Melanie Johnston-Hollitt (born Melanie Johnston; 8 September 1974) is an Australian Astrophysicist. She is known for having worked on the design, construction, and international governance of several major radio telescopes including the Low Frequency Array (LOFAR), the Murchison Widefield Array (MWA) and the upcoming Square Kilometre Array (SKA). She is currently Director of the Murchison Widefield Array and a full Professor at the Curtin Institute of Radio Astronomy at Curtin University and the International Centre for Radio Astronomy Research.

Early life[edit]

Johnston-Hollitt was born in Darwin shortly before cyclone Tracy destroyed the city. She and her mother were evacuated to Brisbane on December 29, 1974[1] en route to Townsville. During her early life she lived in various parts of north Queensland including Townsville, Mt Isa, and Cairns before her family returned to Darwin in 1979. In 1986 her family moved to Adelaide and she completed High School and later simultaneously undertook two undergraduate degrees at the University of Adelaide; one, a Bachelor of Science with a double major in Theoretical and Experimental Physics and the other a Bachelor of Science (Mathematics & Computer Science) with a major in Pure Mathematics. She also completed a BSc (Hons) in Astrophysics under the supervision of Prof. Roger Clay, and a doctorate in radio astronomy jointly with the University of Adelaide and the CSIRO Australia Telescope National Facility under the supervision of Prof. Ron Ekers and Prof. Richard Hunstead.

Professional Activities[edit]

Following completion of her PhD she moved to Leiden Observatory at the University of Leiden in the Netherlands as the inaugural LOFAR Fellow,[2] joining the group of Prof. George Miley to work on the design of the LOFAR telescope. This was the start of a career dedicated to the design, construction and operation of international radio telescopes.

In 2004, at the age of 29, she took up a continuing faculty position at the University of Tasmania.[3] In January 2009 she moved to Victoria University of Wellington in New Zealand to establish and lead a new radio astronomy group. This group, quickly expanded to a team of 19 people split across the faculties of science and engineering,[4] working on scientific and technical aspects of radio telescope design, and conducting astrophysical research using new instruments such as the MWA.

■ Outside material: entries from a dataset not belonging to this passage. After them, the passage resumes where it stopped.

A KEGG organism pathway
Organism: Bifidobacterium breve JCM 7019 (Prokaryotes > Bacteria > Actinomycetota > Bifidobacterium)

## Genes
B7019_0238: Single-strand DNA binding protein [K03111]
B7019_0985: Single-strand DNA binding protein [K03111]
B7019_1661: Single-strand DNA binding protein [K03111]
B7019_0003: DNA replication and repair protein recF [K03629]
B7019_0632: DNA repair protein recO [K03584]
B7019_0143: Recombination protein recR [K06187]
B7019_1278: RecA protein [K03553]
B7019_0735: DNA polymerase I [K02335; EC 2.7.7.7]
B7019_1088: Holliday junction DNA helicase ruvA [K03550]
B7019_1089: Holliday junction DNA helicase ruvB [K03551; EC 5.6.2.4]
B7019_1087: Crossover junction endodeoxyribonuclease ruvC [K01159; EC 3.1.21.10]
B7019_0041: ATP-dependent DNA helicases-like protein with AAA region [K03655; EC 5.6.2.4]
B7019_0841: putative DNA-binding protein, also contains divergent AAA domain for ATP binding (putative DNA helicase) [K03655; EC 5.6.2.4]
B7019_1875: ATP-dependent DNA helicase recG [K03655; EC 5.6.2.4]
B7019_1484: DNA polymerase III alpha subunit [K02337; EC 2.7.7.7]
B7019_0002: DNA polymerase III, beta chain [K02338; EC 2.7.7.7]
B7019_0142: DNA polymerase III subunit gamma/tau [K02343; EC 2.7.7.7]
B7019_1196: DNA polymerase III, delta subunit [K02340; EC 2.7.7.7]
B7019_0173: DNA polymerase III, delta' subunit [K02341; EC 2.7.7.7]
B7019_0608: DNA polymerase III alpha subunit [K02342; EC 2.7.7.7]
B7019_1582: Primosomal protein N' [K04066; EC 5.6.2.4]

The pathway described above: Homologous recombination - Bifidobacterium breve JCM 7019
KEGG pathway bbrc03440
Class: Genetic Information Processing > Replication and repair

Homologous recombination (HR) is essential for the accurate repair of DNA double-strand breaks (DSBs), potentially lethal lesions. HR takes place in the late S-G2 phase of the cell cycle and involves the generation of a single-stranded region of DNA, followed by strand invasion, formation of a Holliday junction, DNA synthesis using the intact strand as a template, branch migration and resolution. It is investigated that RecA/Rad51 family proteins play a central role. The breast cancer susceptibility protein Brca2 and the RecQ helicase BLM (Bloom syndrome mutated) are tumor suppressors that maintain genome integrity, at least in part, through HR.
Apolipoprotein A-I (gene APOA1, UniProt P02647, HMDBP01620, locus 11q23-q24); also called Apo-AI, ApoA-I, Apolipoprotein A-I(1-242), Apolipoprotein A1 (part 15 of 36)

Organism: Homo sapiens

Associated metabolites
Oxidative Phosphorylation in Syntrophus gentianae DSM 8423
Subsystem of EMBL GEMs Syntrophus gentianae DSM 8423, a genome-scale metabolic model of Syntrophus gentianae DSM 8423. It holds 13 reactions and 10 genes.
The model file names no subsystems; reactions are grouped by the subsystem or pathway that their identifiers have in BiGG, VMH, KEGG or MetaCyc.

1. Calcium transport via ABC system (CA2abc), EC 3.6.3.8
   ATP [cytosol] + H2O [cytosol] + Calcium [extracellular space] -> ADP [cytosol] + Calcium [cytosol] + H+ [cytosol] + Phosphate [cytosol]
   Genes: WP_093883028.1

2. Formate dehydrogenase (quinone-8: 2 protons) (FDH2), EC 1.2.2.1
   Formate [cytosol] + 3 H+ [cytosol] + Ubiquinone-8 [cytosol] -> CO2 [cytosol] + Ubiquinol-8 [cytosol] + 2 H+ [extracellular space]
   Genes: WP_093882457.1 or (WP_093882079.1 and WP_093883961.1 and WP_093883963.1)

3. Formate Dehydrogenase (menaquinone-8: 2 protons) (FDH3), EC 1.2.2.1
   Formate [cytosol] + 3 H+ [cytosol] + Menaquinone 8 [cytosol] -> CO2 [cytosol] + Menaquinol 8 [cytosol] + 2 H+ [extracellular space]
   Genes: WP_093882079.1 and WP_093883961.1 and WP_093883963.1

4. Formate dehydrogenase (quinone-8) (periplasm) (FDH4pp)
   2 H+ [cytosol] + Ubiquinone-8 [cytosol] + Formate [periplasm] -> Ubiquinol-8 [cytosol] + CO2 [periplasm] + H+ [periplasm]
   Genes: (WP_093883961.1 and WP_093883963.1) or (WP_093882079.1 and WP_093883961.1 and WP_093883963.1)

5. Formate dehydrogenase (quinone-8) (periplasm) (FDH4pp_1), EC 1.2.2.1
   2 H+ [cytosol] + Ubiquinone-8 [cytosol] + Formate [periplasm] -> CO2 [cytosol] + Ubiquinol-8 [cytosol] + H+ [periplasm]
   Genes: WP_093882079.1 and WP_093883961.1 and WP_093883963.1

6. Formate Dehydrogenase (menaquinone-8) (periplasm) (FDH5pp)
   2 H+ [cytosol] + Menaquinone 8 [cytosol] + Formate [periplasm] -> Menaquinol 8 [cytosol] + CO2 [periplasm] + H+ [periplasm]
   Genes: WP_093882079.1 and WP_093883961.1 and WP_093883963.1

7. Formate Dehydrogenase (menaquinone-8) (periplasm) (FDH5pp_1), EC 1.2.2.1
   2 H+ [cytosol] + Menaquinone 8 [cytosol] + Formate [periplasm] -> CO2 [cytosol] + Menaquinol 8 [cytosol] + H+ [periplasm]
   Genes: WP_093882079.1 and WP_093883961.1 and WP_093883963.1

8. NADH dehydrogenase (menaquinone-8 & 0 protons) (NADH10)
   H+ + Menaquinone 8 + Nicotinamide adenine dinucleotide - reduced -> Menaquinol 8 + Nicotinamide adenine dinucleotide  (cytosol)
   Genes: WP_093881956.1

9. NADPH Quinone Reductase (Menaquinone-8) (NADPHQR3)
   H+ + Menaquinone 8 + Nicotinamide adenine dinucleotide phosphate - reduced -> Menaquinol 8 + Nicotinamide adenine dinucleotide phosphate  (cytosol)
   Genes: WP_093881956.1

10. Nitrate reductase (Ubiquinol-8) (periplasm) (NO3R1pp)
   2 H+ [cytosol] + Nitrate [cytosol] + Ubiquinol-8 [cytosol] -> H2O [cytosol] + Nitrite [cytosol] + Ubiquinone-8 [cytosol] + 2 H+ [periplasm]

11. Nitrite Reductase (NADH) (NTRIR2x), EC 1.7.1.4
   5 H+ + 3 Nicotinamide adenine dinucleotide - reduced + Nitrite -> 2 H2O + 3 Nicotinamide adenine dinucleotide + Ammonium  (cytosol)
   Genes: WP_093881750.1

12. Thioredoxin reductase (NADPH) (TRDR), EC 1.8.1.9
   H+ + Nicotinamide adenine dinucleotide phosphate - reduced + Oxidized thioredoxin -> Nicotinamide adenine dinucleotide phosphate + Reduced thioredoxin  (cytosol)
   Genes: WP_093882537.1 or WP_093884436.1 or WP_093884957.1

13. Thiosulfate Dehydrogenase ubiquinone 8  periplasm (TSULDHpp3)
   Ubiquinol-8 [cytosol] + 2 H+ [periplasm] + Thiosulfate [periplasm] -> 2 H+ [cytosol] + Ubiquinone-8 [cytosol] + Hydrogen sulfide [periplasm] + Sulfite [periplasm]
One subsystem of EbieneusiH348 (maureencarey/paradigm), a genome-scale metabolic model of an organism or community that the file does not name: 15 reactions and 17 genes.
The model file names no subsystems; reactions are grouped by the subsystem or pathway that their identifiers have in BiGG, VMH, KEGG or MetaCyc.

reaction | equation | compartment | EC | gene rule | PMID
Acetate-CoA ligase (ADP-forming) | ATP + CoA + Propionate (n-C3:0) -> ADP + Phosphate + Propanoyl-CoA | cytosol | 6.2.1.13 | EBI_26649-t26_1-p1 | -
L-fucose isomerase | D Arabinose -> D-Ribulose | cytosol | 5.3.1.3 | EBI_26134-t26_1-p1 | -
Deoxyribose-phosphate aldolase | 2-Deoxy-D-ribose 5-phosphate -> Acetaldehyde + Glyceraldehyde 3-phosphate | cytosol | 4.1.2.4 | EBI_27130-t26_1-p1 | -
Glycerol-3-phosphate dehydrogenase (NADP) | Glycerol 3-phosphate + NADP+ -> Dihydroxyacetone phosphate + H+ + NADPH | cytosol | 1.1.1.94 | EBI_23639-t26_1-p1 or EBI_24094-t26_1-p1 or EBI_24548-t26_1-p1 or EBI_26569-t26_1-p1 or EBI_26788-t26_1-p1 | -
Chitobiose-6-phosphate hydrolase | Chitobiose-6-phosphate + H2O -> N-Acetyl-D-glucosamine 6-phosphate + N-Acetyl-D-glucosamine | cytosol | - | EBI_23975-t26_1-p1 | -
N-acetylglucosamine-6-phosphate deacetylase | N-Acetyl-D-glucosamine 6-phosphate + H2O -> Acetate + D-Glucosamine 6-phosphate | cytosol | 3.5.1.25 | - | -
Glucosamine-6-phosphate deaminase | D-Glucosamine 6-phosphate + H2O -> D-Fructose 6-phosphate + Ammonium | cytosol | 3.5.99.6 | - | -
UDPglucose 4-epimerase | UDPglucose -> UDPgalactose | cytosol | 5.1.3.2 | EBI_23617-t26_1-p1 or EBI_23618-t26_1-p1 | -
3,5-cyclic-nucleotide phosphodiesterase | Cyclic diguanosine monophosphate + H2O -> 5-Phosphoguanylyl(3->5)guanosine + H+ | cytosol | - | EBI_24268-t26_1-p1 | -
DGC3D | 2-Deoxy-D-gluconate + NAD+ -> 3-Dehydro-2-deoxy-D-gluconate + H+ + NADH | cytosol | 1.1.1.125 | EBI_25212-t26_1-p1 | -
Phosphoglucomutase | D-Glucose 1-phosphate -> D-Glucose 6-phosphate | cytosol | 5.4.2.8, 5.4.2.2, 5.4.2.5 | EBI_21809-t26_1-p1 | -
Phosphomannomutase | D-Mannose 1-phosphate -> D-Mannose 6-phosphate | cytosol | 5.4.2.8 | EBI_21809-t26_1-p1 or EBI_22536-t26_1-p1 or EBI_24671-t26_1-p1 | -
Mannose-6-phosphate isomerase | D-Mannose 6-phosphate -> D-Fructose 6-phosphate | cytosol | 5.3.1.8 | EBI_24671-t26_1-p1 | -
Xylulokinase | ATP + D-Xylulose -> ADP + H+ + D-Xylulose 5-phosphate | cytosol | 2.7.1.17 | EBI_25213-t26_1-p1 | -
Glycerol-3-phosphatase | Glycerol 3-phosphate + H2O -> Glycerol + Phosphate | cytosol | 3.1.3.21 | - | -

Subsystem: Alternate Carbon Metabolism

Having arrived in NZ, Johnston-Hollitt quickly became instrumental in NZ's engagement with the Square Kilometre Array, and she has played an advisory role for the New Zealand Government on the project since April 2009. Shortly after commencing her term advising the NZ Government, it was announced that NZ would join Australia in bidding to host the SKA telescope .[5] Johnston-Hollitt was subsequently an author of the Australia-New Zealand bid to host the SKA, responsible for identifying possible SKA station sites in New Zealand. From 2011 she was a Government-appointed member of the preparatory group set-up to establish the SKA as an legal entity in the UK, and then a founding member of the Board of Directors for the SKA Organisation Ltd. (December 2011 - January 2018) .[6] For her scientific leadership she was appointed by the SKAO as founding co-chair of the SKA Cosmic Magnetism Science Working group (March 2013 - December 2015),[7] and along with her co-Chair, Dr Federica Govoni, was responsible for defining the key SKA requirements to associated with cosmic magnetism, editing the magnetism sections of the SKA Science Case and writing the cosmic magnetism scientific summary paper.[8] Johnston-Hollitt also took up the role of technical lead for the Science Data Processor (SDP) Science Analysis Pipeline (2012 - 2016), and was a Board member of the SKA Science Data Processor consortium (2012 - 2017)[9] which was tasked with designing the compute system needed to ingest the massive raw data the SKA is to generate.[10] From December 2016 to April 2017 she chaired the Cost Update Subcommittee of the SKA Board and was responsible for overseeing a process to deliver a reduction in the projected cost of SKA Phase I construction of over 200 million euros. To date Johnston-Hollitt is the only person to have simultaneously had held roles which span the governance, scientific and technical aspects of the SKA project.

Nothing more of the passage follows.